In 2009 Simpson’s first major exhibition ‘Almost There’ launched. Simpson collaborated with twelve bands and solo artists (including The Miserable Rich, Nizlopi, The Voluntary Butler Scheme, New Cassettes and Jose Vanders) to create a series of paintings that have an accompanying original soundtrack. Each painting had a song written specifically for that piece, inspired by the scene and composed to complement the mood of the image. The paintings were exhibited with headphones beside them, so that you could simultaneously listen to the music and view the image. The visual and audio components come together to create one new piece of art.

In 2011 Simpson produced a series of portraits of famous musicians, with subject including Brandon Flowers, Mark Ronson, Ezra Koenig (Vampire Weekend), Maxi Jazz (Faithless), Paloma Faith, Matt Berninger (The National), Sam Beam (Iron & Wine) and Jamie Cullum. The exhibition launched in a pop up in Soho and then was displayed as a solo exhibition at The Royal Albert Hall. Simpson's portrait of Maxi Jazz (Faithless) was shortlisted for the BP Portrait Award and exhibited at The National Portrait Gallery.
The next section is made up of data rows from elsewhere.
Pyruvate metabolism in Anaerostipes caccae DSM 14662
Subsystem of EMBL GEMs Anaerostipes caccae DSM 14662, a genome-scale metabolic model of Anaerostipes caccae DSM 14662. It holds 10 reactions and 13 genes.
The model file names no subsystems; reactions are grouped by the subsystem or pathway that their identifiers have in BiGG, VMH, KEGG or MetaCyc.

- Acetate + ATP <=> Acetyl phosphate + ADP in the cytosol. Acetate kinase (EC 2.7.2.15), encoded by WP_039946194.1.
- Acetyl-CoA + Phosphate <=> Acetyl phosphate + Coenzyme A in the cytosol. Phosphotransacetylase (EC 2.3.1.8), encoded by pta.
- L-Lactate <=> D-Lactate in the cytosol. Lactate racemase (EC 5.1.2.1), encoded by WP_006566828.1.
- Reduced glutathione + D-Lactaldehyde + Nicotinamide adenine dinucleotide <=> H+ + (R)-S-Lactoylglutathione + Nicotinamide adenine dinucleotide - reduced in the cytosol. D-Lactaldehyde NAD+ oxidoreductase (glutathione-formylating), no gene assigned.
- H+ + Oxaloacetate => CO2 + Pyruvate in the cytosol. Oxaloacetate decarboxylase (EC 4.1.1.3), encoded by WP_006567654.1.
- Coenzyme A + Pyruvate => Acetyl-CoA + Formate in the cytosol. Pyruvate formate lyase (EC 2.3.1.54), encoded by pflB or (WP_006566169.1 and WP_006566170.1) or (WP_006567105.1 and WP_006568686.1) or (pflB and pflA).
- Acetaldehyde + Coenzyme A + Nicotinamide adenine dinucleotide <=> Acetyl-CoA + H+ + Nicotinamide adenine dinucleotide - reduced in the cytosol. Acetaldehyde dehydrogenase (acetylating) (EC 1.2.1.10), encoded by LCQ53_RS08320.
- Acetate + Succinyl-CoA <=> Acetyl-CoA + Succinate in the cytosol. Succinyl-CoA:acetate CoA transferase (EC 2.8.3.18), no gene assigned.
- Acetaldehyde + H+ + Nicotinamide adenine dinucleotide - reduced => Ethanol + Nicotinamide adenine dinucleotide in the cytosol. Alcohol dehydrogenase  reverse rxn  acetaldehyde   ethanol (EC 1.1.1.71), encoded by WP_006569060.1.
- Ethanol + Nicotinamide adenine dinucleotide <=> Acetaldehyde + H+ + Nicotinamide adenine dinucleotide - reduced in the cytosol. Alcohol dehydrogenase (ethanol) (EC 1.1.1.71), encoded by LCQ53_RS08320 or WP_006569060.1 or WP_039946816.1.
AGORA2 Staphylococcus aureus subsp aureus VRS11b: Reactions with no subsystem
Organism: Staphylococcus aureus subsp aureus VRS11b
13 reactions and 19 genes.

1. ATP synthase (four protons for one ATP), EC 3.6.3.14
   ADP [cytosol] + 4 proton [extracellular space] + hydrogenphosphate [cytosol] -> ATP [cytosol] + Water [cytosol] + 3 proton [cytosol]
   Genes: MQW_RS15600 and MQW_RS15605 and unknown genes and MQW_RS15610 and MQW_RS15620 and unknown genes and MQW_RS15615

2. cytochrome oxidase bd (ubiquinol-8: 2 protons), EC 1.10.3.14
   2 proton [cytosol] + 0.5 O2 [cytosol] + Ubiquinol-8 [cytosol] -> Water [cytosol] + 2 proton [extracellular space] + Ubiquinone-8 [cytosol]
   Genes: 1116225.3.1000.peg or 1116225.3.1001.peg

3. hydrogenase (ubiquinone-8: 2 protons), EC 1.12.99.6
   Hydrogen [cytosol] + 2 proton [cytosol] + Ubiquinone-8 [cytosol] -> 2 proton [extracellular space] + Ubiquinol-8 [cytosol]
   Genes: unknown genes and MQW_RS10555 and unknown genes

4. NADH dehydrogenase (ubiquinone-8 ), EC 1.6.5.3
   proton + Nicotinamide adenine dinucleotide - reduced + Ubiquinone-8 -> Nicotinamide adenine dinucleotide + Ubiquinol-8  (cytosol)
   Genes: (MQW_RS09845 or MQW_RS09830) or MQW_RS07655

5. Nitrate reductase (Ubiquinol-8), EC 1.7.99.4
   2 proton [cytosol] + Nitrate [cytosol] + Ubiquinol-8 [cytosol] -> Water [cytosol] + 2 proton [extracellular space] + Nitrite [cytosol] + Ubiquinone-8 [cytosol]
   Genes: 1116225.3.2286_3.peg or 1116225.3.2287_4.peg or 1116225.3.2288_2.peg or 1116225.3.2289_1.peg

6. Cytochrome oxidase, proton pump (Menaquinol), EC 1.10.3.12
   4 proton [cytosol] + Menaquinol 8 [cytosol] + 0.5 O2 [cytosol] -> Water [cytosol] + 4 proton [extracellular space] + Menaquinone 8 [cytosol]
   Genes: 1116225.3.972_10.peg or 1116225.3.973_9.peg or 1116225.3.974_11.peg or 1116225.3.975_12.peg

7. NADH dehydrogenase (menaquinone-8 & 0 protons), EC 1.6.5.3
   proton + Menaquinone 8 + Nicotinamide adenine dinucleotide - reduced -> Menaquinol 8 + Nicotinamide adenine dinucleotide  (cytosol)
   Genes: (MQW_RS09830 or MQW_RS09845) or MQW_RS07655

8. cytochrome oxidase bd (menaquinol-8: 2 protons), EC 1.10.3.12
   2 proton [cytosol] + Menaquinol 8 [cytosol] + 0.5 O2 [cytosol] -> Water [cytosol] + 2 proton [extracellular space] + Menaquinone 8 [cytosol]
   Genes: 1116225.3.1000.peg or 1116225.3.1001.peg

9. bio1
   0.0079397 10-Formyltetrahydrofolate + 0.0079397 2-Demethylmenaquinone 8 + 0.0079397 5-Methyltetrahydrofolate + 0.0079397 acyl carrier protein + 0.0018061 Peptidoglycan polymer (n subunits) + 0.0079397 Adenosylcobalamin + 0.0018061 Anteisoheptadecanoyllipoteichoic acid (n=24), linked, unsubstituted + 0.0018061 Anteisoheptadecanoyllipoteichoic acid (n=24), linked, N-acetyl-D-glucosamine + 0.0018061 Anteisoheptadecanoyllipoteichoic acid (n=24), linked, D-alanine substituted + 0.0018061 Anteisoheptadecanoyllipoteichoic acid (n=24), linked, glucose substituted + 0.26756 L-alanine + 0.0079397 S-Adenosyl-L-methionine + 0.1934 L-arginine + 0.14833 L-asparagine + 0.14833 L-aspartate + 41.2914 ATP + 0.0079397 calcium(2+) + 0.0079397 Chloride + 0.0085871 cardiolipin (tetraoctadecanoyl, n-C18:0) + 0.0085871 cardiolipin (14-methyl-hexadecanoyl, anteiso-C17) + 0.0085871 cardiolipin (15-methyl-hexadecanoyl, iso-C17) + 0.0079397 Coenzyme A + 0.0079397 Co2+ + 0.026124 CTP + 0.0079397 Cu2+ + 0.056954 L-cysteine + 0.018062 dATP + 0.008816 dCTP + 0.008816 dGTP + DNA replication + 0.018062 dTTP + 0.0079397 Flavin adenine dinucleotide oxidized + 0.0079397 Fe2+ + 0.0079397 Fe3+ + 0.261 L-glutamine + 0.261 L-glutamate + 0.40933 Glycine + 0.0018061 glycerol teichoic acid (n=45), linked, unsubstituted + 0.0018061 glycerol teichoic acid (n=45), linked, D-ala substituted + 0.0018061 glycerol teichoic acid (n=45), linked, glucose substituted + 0.0079397 Reduced glutathione + 0.042403 GTP + 41.257 proton + 0.081948 L-histidine + 0.0018061 Isoheptadecanoyllipoteichoic acid (n=24), linked, unsubstituted + 0.0018061 Isoheptadecanoyllipoteichoic acid (n=24), linked, N-acetyl-D-glucosamine + 0.0018061 Isoheptadecanoyllipoteichoic acid (n=24), linked, D-alanine substituted + 0.0018061 Isoheptadecanoyllipoteichoic acid (n=24), linked, glucose substituted + 0.27043 L-isoleucine + 0.0079397 potassium + 0.34746 L-leucine + 0.3237 L-lysine + 0.1135 L-methionine + 0.0079397 magnesium + 0.0079397 Mn2+ + 0.0079397 Menaquinone 8 + 0.0079397 Nicotinamide adenine dinucleotide + 0.0079397 Nicotinamide adenine dinucleotide phosphate + 0.0085871 phosphatidylethanolamine (dioctadecanoyl, n-C18:0) + 0.0085871 Phosphatidylethanolamine (14-methyl-hexadecanoyl, anteiso-C17) + 0.0085871 Phosphatidylethanolamine (15-methyl-hexadecanoyl, iso-C17) + 0.0085871 Phosphatidylglycerol (dioctadecanoyl, n-C18:0) + 0.0085871 Phosphatidylglycerol (14-methyl-hexadecanoyl, anteiso-C17) + 0.0085871 Phosphatidylglycerol (15-methyl-hexadecanoyl, iso-C17) + 0.17619 L-phenylalanine + 0.0079397 Protoheme + 0.16103 L-proline + Protein biosynthesis + 0.0079397 Putrescine + 0.0079397 Pyridoxal 5-phosphate + 0.0079397 Ubiquinone-8 + 0.0079397 Riboflavin + RNA transcription + 0.21675 L-serine + 0.0079397 Siroheme + 0.0079397 sulfate + 0.0079397 Spermidine + 0.0018061 Stearoyllipoteichoic acid (n=24), linked, unsubstituted + 0.0018061 Stearoyllipoteichoic acid (n=24), linked, N-acetyl-D-glucosamine + 0.0018061 Stearoyllipoteichoic acid (n=24), linked, D-alanine substituted + 0.0018061 Stearoyllipoteichoic acid (n=24), linked, glucose substituted + 0.0018061 minor teichoic acid (acetylgalactosamine glucose phosphate, n=30) + 0.001806 teichuronic acid (GlcA + GalNac, 45 repeating unit) + 0.0079397 5,6,7,8-Tetrahydrofolate + 0.0079397 Thiamine diphosphate + 0.18684 L-threonine + 0.054496 L-tryptophan + 0.11104 L-tyrosine + 0.0018061 Undecaprenyl diphosphate + 0.001806 UDP-D-glucuronate + 0.028225 UTP + 0.30772 L-valine + 0.0079397 Zinc -> 0.0072242 Peptidoglycan polymer (n-1 subunits) + 41.257 ADP + 0.0079397 apoprotein + Produced biomass + 0.0079397 Cobinamide + 0.0079397 5,6-Dimethylbenzimidazole + 45.354 Water + 41.2491 hydrogenphosphate + 0.1849 Diphosphate  (cytosol)

10. Nitrate reductase (Menaquinol-8), EC 1.7.99.4
   2 proton [cytosol] + Menaquinol 8 [cytosol] + Nitrate [cytosol] -> Water [cytosol] + 2 proton [extracellular space] + Menaquinone 8 [cytosol] + Nitrite [cytosol]
   Genes: 1116225.3.2286_3.peg or 1116225.3.2287_4.peg or 1116225.3.2288_2.peg or 1116225.3.2289_1.peg

11. Trimethylamine N-oxide reductase (menaquinol 8), EC 1.6.6.9
   proton + Menaquinol 8 + Trimethylamine N-oxide -> Water + Menaquinone 8 + trimethylamine  (cytosol)

12. NADH dehydrogenase (demethylmenaquinone-8 & 0 protons), EC 1.6.5.3
   2-Demethylmenaquinone 8 + proton + Nicotinamide adenine dinucleotide - reduced -> 2-Demethylmenaquinol 8 + Nicotinamide adenine dinucleotide  (cytosol)
   Genes: (MQW_RS09845 or MQW_RS09830) or MQW_RS07655

13. Trimethylamine N-oxide reductase (demethylmenaquinol 8), EC 1.6.6.9
   2-Demethylmenaquinol 8 + proton + Trimethylamine N-oxide -> 2-Demethylmenaquinone 8 + Water + trimethylamine  (cytosol)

His next major series of paintings was titled 'Across America' and depicted scenes from the artist's trip in the United States. The paintings were exhibited at Reuben Colley Fine Arts in Birmingham in 2013.

From 2014 to 2022, Simpson worked on a project entitled 'Act', where he painted a series of British actors in their dream role. He asked each actor what role they had always wanted to play, and he then created a narrative painting depicting them playing that part. The roles could be from scripts that never got made, or characters from novels or plays that they would love to embody, or any other interpretation of the question. For this series, he painted Paddy Considine, Warwick Davis, Michael Sheen, Olivia Colman, Eleanor Tomlinson, Gugu Mbatha-Raw, Mark Gatiss, John Simm, Charlie Cox and Matt Lucas.